Which prompts me, slightly offtopic, to suggest this to you folks in your teens and twenties: talk to your elders while they are still here. I know it can be a big drag to look at them, to put up with their foolishnesses but they, and I guess I should really say, we, aren't going to be around forever. From my experience, if you don't, you can find yourself regretting it your whole life.
posted by y2karl at 5:22 PM on July 19, 2012 [2 favorites]


As Vysharra says, the tricky part, for those who would like to suicide out, is when to pull the "trigger", however you've defined "trigger". I've thought variously of driving off a mountain (I've got the perfect one selected), or wandering off on a trail into the backwoods (got a good one selected for that, too), and a long walk off a short pier (no selection there, yet.) But again, how do you choose when to do it?

Wait too long and you're screwed. Too soon, and well, who wants to die too soon?

Your plan also has to be simple enough for someone of diminished capabilities to pull off. The father of a friend had a well-thought-out plan that in the end turned out to be too well-thought-out. By the time he decided to act, he wasn't able to follow his own directions.

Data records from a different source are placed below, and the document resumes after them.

Predicted complex CEP20-KIAA1328
Organism: Homo sapiens
Complex Portal accession: CPX-11088

Components:
- KIAA1328 (Protein hinderin, UniProt Q86T90)
- CEP20 (Centrosomal protein 20, UniProt Q96NB1)

hu.MAP: huMAP3_13194.1
Evidence: machine learning method evidence used in automatic assertion (ECO:0008004)
beta-Alanine metabolism - Dyadobacter chenwenxiniae
KEGG pathway dcn00410
Organism: Dyadobacter chenwenxiniae (Prokaryotes > Bacteria > Bacteroidota > Dyadobacter)
Class: Metabolism > Metabolism of other amino acids

Reactions:
  3-Oxopropanoate => Acetyl-CoA. 3-Oxopropanoate + CoA + NAD+ <=> Acetyl-CoA + CO2 + NADH + H+ (R00705, EC 1.2.1.18, 1.2.1.27). Catalysed by malonate-semialdehyde dehydrogenase (acetylating) / methylmalonate-semialdehyde dehydrogenase: MUK70_13705.
  3-Oxopropanoate => Acetyl-CoA. 3-Oxopropanoate + CoA + NADP+ <=> Acetyl-CoA + CO2 + NADPH + H+ (R00706, EC 1.2.1.18). Catalysed by malonate-semialdehyde dehydrogenase (acetylating) / methylmalonate-semialdehyde dehydrogenase: MUK70_13705.
  beta-Alanine => Pantothenate. ATP + (R)-Pantoate + beta-Alanine <=> AMP + Diphosphate + Pantothenate (R02473, EC 6.3.2.1). Catalysed by pantoate--beta-alanine ligase: panC (MUK70_19380).
  L-Aspartate => beta-Alanine. L-Aspartate <=> beta-Alanine + CO2 (R00489, EC 4.1.1.11). Catalysed by aspartate 1-decarboxylase: MUK70_19390.
  3-Aminopropanal => beta-Alanine. 3-Aminopropanal + NAD+ + H2O <=> beta-Alanine + NADH + H+ (R00904, EC 1.2.1.3). Catalysed by aldehyde dehydrogenase (NAD+): MUK70_10685, MUK70_10980.
  4-Aminobutyraldehyde => 4-Aminobutanoate. 4-Aminobutyraldehyde + NAD+ + H2O <=> 4-Aminobutanoate + NADH + H+ (R02549, EC 1.2.1.3). Catalysed by aldehyde dehydrogenase (NAD+): MUK70_10685, MUK70_10980.

Compounds on the map:
Acetyl-CoA; L-Aspartate; Malonyl-CoA; beta-Alanine; Propanoyl-CoA; Uracil; L-Histidine; 3-Oxopropanoate; Spermidine; 4-Aminobutanoate; Malonate; Carnosine; 5,6-Dihydrouracil; 4-Aminobutyraldehyde; Spermine; Propynoate; Pantothenate; Propenoyl-CoA; 1,3-Diaminopropane; 3-Hydroxypropanoate; N-Acetyl-beta-alanine; beta-Alanyl-N(pi)-methyl-L-histidine; beta-Alanyl-CoA; 3-Ureidopropionate; D-4'-Phosphopantothenate; Quinolinate; beta-Alanyl-L-arginine; beta-Alanyl-L-lysine; 3-Aminopropanal; 3-Hydroxypropionyl-CoA; beta-Nitropropanoate; 3-Aminopropiononitrile

Related pathways:
  Fatty acid biosynthesis; Pyrimidine metabolism; Alanine, aspartate and glutamate metabolism; Arginine and proline metabolism; Cyanoamino acid metabolism; Propanoate metabolism; Pantothenate and CoA biosynthesis
Sphingolipid metabolism in Photorhabdus luminescens subsp. laumondii (strain TT01)
Subsystem of Path2Models BMID000000141690, a genome-scale metabolic model of Photorhabdus luminescens subsp. laumondii (strain TT01). It holds 2 reactions and 1 gene.
The model assigns no subsystems; reactions are grouped by the KEGG pathway of their KEGG reaction. Arrows are two-way because the pipeline did not curate directions.

1. UDP-glucose:N-acylsphingosine D-glucosyltransferase (MNXR56950_i), EC 2.4.1.80
   H(+) + UDP + beta-D-glucosyl-(1<->1)-ceramide <=> N-acylsphingosine + UDP-D-glucose(2-)  (intracellular)
   Genes: plu2272

2. D-Glucosyl-N-acylsphingosine glucohydrolase (MNXR14480_i), EC 3.2.1.45, 3.2.1.62
   H2O + beta-D-glucosyl-(1<->1)-ceramide <=> N-acylsphingosine + D-glucopyranose  (intracellular)
   Genes: plu2272
Drug metabolism - other enzymes in unclassified Pseudoflavonifractor (metagenomic species pangenome msp_0701)
Subsystem of Gut microbiome atlas model msp_0701, a genome-scale metabolic model of unclassified Pseudoflavonifractor (metagenomic species pangenome msp_0701). It holds 10 reactions.
The model file names no subsystems; reactions are grouped by the subsystem or pathway that their identifiers have in BiGG, VMH, KEGG or MetaCyc.

reaction | equation | compartment | EC | gene rule | PMID
rxn11749: 5'-deoxy-5-fluorocytidine aminohydrolase | NH3 + Doxifluridine → H2O + H+ + 5'-Deoxy-5-fluorocytidine | cytosol | 3.5.4.5 | - | -
rxn11757: 5-fluorouridine:phosphate alpha-D-ribosyltransferase | Ribose 1-phosphate + 5-FU ⇌ Phosphate + H+ + 5-Fluorouridine | cytosol | 2.4.2.3 | - | -
rxn11760: ATP:5-fluorouridine 5'-phosphotransferase | ATP + 5-Fluorouridine ⇌ ADP + 5-Fluorouridine monophosphate | cytosol | 2.7.1.48 | - | -
rxn11759: 5-fluorouridine monophosphate:diphosphate | PRPP + 5-FU → PPi + 5-Fluorouridine monophosphate | cytosol | 2.4.2.10 | - | -
rxn11761: ATP:5-fluorodeoxyuridine 5'-phosphotransferase | ATP + Floxuridine → ADP + 5-Fluorodeoxyuridine monophosphate | cytosol | 2.7.1.21 | - | -
rxn11765: 6-thioinosine 5'-monophosphate:diphosphate | PRPP + Mercaptopurine ⇌ PPi + 6-Thioinosine 5'-monophosphate | cytosol | 2.4.2.8 | - | -
rxn11768: 6-thioinosine 5'-monophosphate:NAD+ oxidoreductase | H2O + NAD + 6-Thioinosine 5'-monophosphate ⇌ NADH + H+ + 6-Thioxanthine 5'-monophosphate | cytosol | 1.1.1.205 | - | -
rxn11766: 6-methylthiopurine 5'-monophosphate ribonucleotide:diphosphate | PRPP + 6-Methylmercaptopurine → PPi + 6-Methylthioinosine-5'-monophosphate | cytosol | 2.4.2.8 | - | -
rxn11773: 6-thioguanosine monophosphate:diphosphate | PRPP + Thioguanine ⇌ PPi + 6-Thioguanosine monophosphate | cytosol | 2.4.2.8 | - | -
rxn11772: 6-thioxanthine 5'-monophosphate:L-glutamine amido-ligase | PPi + AMP + L-Glutamate + H+ + 6-Thioguanosine monophosphate → H2O + ATP + L-Glutamine + 6-Thioxanthine 5'-monophosphate | cytosol | 6.3.5.2 | - | -
# Nucleotide metabolism > pyrimidines > phosphotransfers > uridylate kinase (UMK)

Organism: Solanum lycopersicum
Source: MapMan bin assignment (MapMan store resource 539)

Genes assigned to this bin (3):
- LOC101243930 (UMP-CMP kinase 3)
- LOC101249532 (UMP-CMP kinase)
- LOC101259471 (UMP-CMP kinase 3)

Identifier: 6.2.3.1
Parent terms: is a Nucleotide metabolism > pyrimidines > phosphotransfers
Organism: Oryza rufipogon
Source: OrufipogonCyc enzyme list, placed on PMN pathways by enzyme name (computationally predicted pathway/genome database)

Reaction steps:
1. β-D-fructofuranose 1,6-bisphosphate + H2O => β-D-fructofuranose 6-phosphate + phosphate (EC 3.1.3.11; location: periplasm (sensu Gram-negative Bacteria), cytosol)
   enzyme: fructose-1,6-bisphosphatase, encoded by ORUFI06G25650, ORUFI03G12170, ORUFI05G19140, ORUFI01G41820
   follows step 4
2. an [HPr protein]-Nπ-phospho-L-histidine [in] + D-glucopyranose [out] => D-glucopyranose 6-phosphate [in] + an [HPr]-L-histidine [in] (EC 2.7.1.199; location: inner membrane (sensu Gram-negative Bacteria))
   no enzyme is linked to this step in the database
3. α-D-glucose 6-phosphate <=> β-D-fructofuranose 6-phosphate (EC 5.3.1.9)
   enzyme: glucose-6-phosphate isomerase, encoded by ORUFI09G14220, ORUFI06G10150, ORUFI08G20350, ORUFI03G37410
4. ATP + β-D-fructofuranose 6-phosphate => H+ + ADP + β-D-fructofuranose 1,6-bisphosphate (EC 2.7.1.11)
   enzyme: 6-phosphofructokinase, encoded by ORUFI09G11020, ORUFI06G07440, ORUFI09G15090, ORUFI10G09830, ORUFI04G16930, ORUFI01G06410, ORUFI01G33330, ORUFI05G06550, ORUFI05G18600, ORUFI05G24760, ORUFI08G17890, ORUFI06G03440
   follows step 1
5. β-D-fructofuranose 1,6-bisphosphate <=> glycerone phosphate + D-glyceraldehyde 3-phosphate (EC 4.1.2.13)
   enzyme: fructose-bisphosphate aldolase, encoded by ORUFI10G03620, ORUFI01G01240, ORUFI06G22070, ORUFI11G04360, ORUFI05G16970, ORUFI01G44330, ORUFI08G01490, ORUFI09G00680
6. glycerone phosphate <=> D-glyceraldehyde 3-phosphate (EC 5.3.1.1)
   enzyme: triose-phosphate isomerase, encoded by ORUFI09G09140, ORUFI09G19090, ORUFI01G03150, ORUFI01G40140
7. D-glyceraldehyde 3-phosphate + phosphate + NAD+ <=> H+ + 3-phospho-D-glyceroyl phosphate + NADH (EC 1.2.1.12)
   enzyme: glyceraldehyde-3-phosphate dehydrogenase, encoded by ORUFI02G24450, ORUFI04G16280, ORUFI06G25820, ORUFI04G18110, ORUFI03G02080, ORUFI08G01850, ORUFI02G05570
   follows step 5
8. 3-phospho-D-glyceroyl phosphate + ADP <=> 3-phospho-D-glycerate + ATP (EC 2.7.2.3)
   enzyme: phosphoglycerate kinase, encoded by ORUFI10G11970, ORUFI06G25920, ORUFI01G37340, ORUFI05G22790, ORUFI02G05390
9. 3-phospho-D-glycerate <=> 2-phospho-D-glycerate (EC 5.4.2.11)
   enzyme: phosphoglycerate mutase, encoded by ORUFI06G08100, ORUFI04G05480, ORUFI02G34400, ORUFI11G16090
10. 3-phospho-D-glycerate <=> 2-phospho-D-glycerate (EC 5.4.2.12)
   enzyme: 2,3-bisphosphoglycerate-independent phosphoglycerate mutase, encoded by ORUFI02G36360, ORUFI12G16140, ORUFI03G16660, ORUFI01G38440, ORUFI05G21890
   follows step 8
11. 2-phospho-D-glycerate <=> phosphoenolpyruvate + H2O (EC 4.2.1.11)
   enzyme: enolase, encoded by ORUFI09G08730, ORUFI10G03820, ORUFI03G10850, ORUFI03G12090, ORUFI06G02310
   follows step 9
12. H+ + phosphoenolpyruvate + ADP => pyruvate + ATP (EC 2.7.1.40)
   enzyme: pyruvate kinase, encoded by ORUFI10G20450, ORUFI11G02960, ORUFI11G06910, ORUFI01G12170, ORUFI07G04940, ORUFI12G03200, ORUFI04G31350, ORUFI01G28180, ORUFI03G16350, ORUFI03G30240
   follows step 13
13. H2O + pyruvate + ATP <=> 2 H+ + phosphate + phosphoenolpyruvate + AMP (EC 2.7.9.2)
   no enzyme is linked to this step in the database

Genes (68): ORUFI06G25650, ORUFI03G12170, ORUFI05G19140, ORUFI01G41820, ORUFI09G14220, ORUFI06G10150, ORUFI08G20350, ORUFI03G37410, ORUFI09G11020, ORUFI06G07440, ORUFI09G15090, ORUFI10G09830, ORUFI04G16930, ORUFI01G06410, ORUFI01G33330, ORUFI05G06550, ORUFI05G18600, ORUFI05G24760, ORUFI08G17890, ORUFI06G03440, ORUFI10G03620, ORUFI01G01240, ORUFI06G22070, ORUFI11G04360, ORUFI05G16970, ORUFI01G44330, ORUFI08G01490, ORUFI09G00680, ORUFI09G09140, ORUFI09G19090, ORUFI01G03150, ORUFI01G40140, ORUFI02G24450, ORUFI04G16280, ORUFI06G25820, ORUFI04G18110, ORUFI03G02080, ORUFI08G01850, ORUFI02G05570, ORUFI10G11970, ORUFI06G25920, ORUFI01G37340, ORUFI05G22790, ORUFI02G05390, ORUFI06G08100, ORUFI04G05480, ORUFI02G34400, ORUFI11G16090, ORUFI02G36360, ORUFI12G16140, ORUFI03G16660, ORUFI01G38440, ORUFI05G21890, ORUFI09G08730, ORUFI10G03820, ORUFI03G10850, ORUFI03G12090, ORUFI06G02310, ORUFI10G20450, ORUFI11G02960, ORUFI11G06910, ORUFI01G12170, ORUFI07G04940, ORUFI12G03200, ORUFI04G31350, ORUFI01G28180, ORUFI03G16350, ORUFI03G30240

The pathway described above is: glycolysis I (from glucose 6-phosphate)

Identifier: GLYCOLYSIS
Synonyms: Embden-Meyerhof pathway; Embden-Meyerhof-Parnas pathway; EMP pathway; glycolysis (plastidic)
Pathway class: Glycolysis
Linked pathways: pyruvate -> pyruvate decarboxylation to acetyl CoA -> Amino Acid Biosynthesis; 3-phospho-D-glycerate -> L-serine biosynthesis I; β-D-fructofuranose 6-phosphate -> D-allose degradation -> D-mannose degradation -> D-sorbitol degradation II
Evidence in the reference record: experimental

Summary (from the reference record of this pathway):
General Information: The glycolysis pathway represented here is also known as the 'Embden-Meyerhof-Parnas pathway'. First identified in yeast cells and mammalian tissue, it is now also seen as the 'central' metabolic pathway in plants, and can be found, if at least in part, in all organisms. Glycolysis has evolved as a catabolic anaerobic pathway that fulfills two essential functions: i) it oxidizes hexoses to generate ATP, reductants and pyruvate, and ii) it is an amphibolic pathway (pathway that involves both catabolism and anabolism) because it can reversibly produce hexoses from various low-molecular weight molecules. The ultimate purpose of the pathway is to convert carbon in its reduced form in storage carbohydrates (e.g. glycogen, starch and simpler carbohydrates such as sucrose, D-glucose and D-galactose). In plants, glycolysis is the predominant pathway fueling respiration (see TCA cycle II (plants and fungi)) because, unlike animal mitochondria, plant mitochondria rarely respire fatty acids. In plants, this pathway occurs in two different subcellular locations: the cytosol and plastids, which are the sites of sucrose degradation III (sucrose invertase) and starch degradation I, respectively. Whereas the plastidic glycolysis pathway (this pathway) is identical to the conventional microbial glycolysis, the cytosolic pathway (see glycolysis IV (plant cytosol)) is slightly modified. These pathways can interact with one another though the action of highly selective transporters present in the inner plastid envelope. In chloroplasts in the dark, as well as in plastids of non-photosynthetic tissues, the primary function of glycolysis I (from glucose 6-phosphate) is the degradation of starch to generate carbon skeletons, reductants and ATP for anabolic pathways such as that of fatty acid biosynthesis initiation I via pyruvate decarboxylation to acetyl CoA. In the cytosol, the same products are generated from the degradation of sucrose via glycolysis IV (plant cytosol). In developing oil seeds, phosphoenoylpyruvate derived from glycolysis IV (plant cytosol) is transported from the cytosol to plastids, where it is further converted to pyruvate then acetyl-CoA to fuel fatty acid and oil biosynthesis[PMID 17892448, 17557808]. The pathway starts with β-D-glucose 6-phosphate, which is made available from a variety of sources (in the plant plastids, it results from starch degradation I). The first committed step of glycolysis is the reversible conversion of β-D-glucose 6-phosphate into β-D-fructofuranose 6-phosphate by an hexose phosphate isomerase, which changes the pyranose configuration of glucose into the furanose configuration of fructose. The second step is catalyzed by a phosphofructokinase in the presence of ATP; this step is irreversible (in the cytosol of plants, see sucrose degradation III (sucrose invertase), an alternative enzyme uses diphosphate instead of ATP). The third step is catalyzed by an aldolase which cleaves fructose 1,6-bisphosphate into interconvertable (they are keto-enol tautomers) two three-carbon fragments: D-glyceraldehyde 3-phosphate and dihydroxyacetone phosphate. The interconversion of these tautomers is facilitated by a triose phosphate isomerase. The following reaction, which adds one phosphate residue to D-glyceraldehyde 3-phosphate to form 1,3-bisphospho-D-glycerate, is freely reversible and requires NAD+ and phosphate. The next step releases one molecule of ATP during the conversion of 1,3-bisphospho-D-glycerate into 3-phospho-D-glycerate by a Mg2+-dependent glyceraldehyde-3-phosphate kinase. The next step requires little energy change and leads to the reversible transfer of a phosphate group from the 3- to the 2-hydroxyl group of glycerate, leading to the formation of 2-phospho-D-glycerate. The removal of a molecule of water by an enolase in the presence of Mg2+ converts 2-phospho-D-glycerate into phosphoenolpyruvate (PEP). The final step of glycolysis involves the ketolization of PEP to pyruvate by a pyruvate kinase, leading to the release of a molecule of ATP. Note on the sucrose-starch relationship: Sucrose and starch biosyntheses are compartmentalized. Sucrose is synthesized in the cytosol, whereas starch is produced in the plastids. The two metabolic route intersect however at the level of 3-phospho-D-glycerate, which can be translocated across the chloroplast membrane via a 3PGA/Pi translocator.
MapMan bin: Nutrient uptake > metal homeostasis > iron > chelation-based strategy uptake > phytosiderophore biosynthesis
Species: Spirodela polyrhiza
Database: MapMan bin assignment (PLAZA 5.0)
Identifier: 25.4.2.2.1
Parent terms: is a Nutrient uptake > metal homeostasis > iron > chelation-based strategy uptake
Child terms with annotated genes: Nutrient uptake > metal homeostasis > iron > chelation-based strategy uptake > phytosiderophore biosynthesis > nicotianamine synthase (2); Nutrient uptake > metal homeostasis > iron > chelation-based strategy uptake > phytosiderophore biosynthesis > nicotianamine amino transferase (1)

Nutrient uptake > metal homeostasis > iron > chelation-based strategy uptake > phytosiderophore biosynthesis > nicotianamine synthase (2):
Spipo3G0024200 Spipo3G0024100

Nutrient uptake > metal homeostasis > iron > chelation-based strategy uptake > phytosiderophore biosynthesis > nicotianamine amino transferase (1):
- Spipo18G0015300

This was all academic for me, though, until earlier this year, when my younger brother called to say he'd been diagnosed with the disease. It's no longer academic. He's strongly against suicide, and so his wife is faced with the financial burden, as well as the emotional and psychological burdens of dealing with his decline. It's an expensive disease.

I've done a small amount of actual research, and have found that helium is reported to be a quick, painless method. The state I live in will have a physician-assisted suicide referendum on the ballot this fall. I know how I'm going to vote.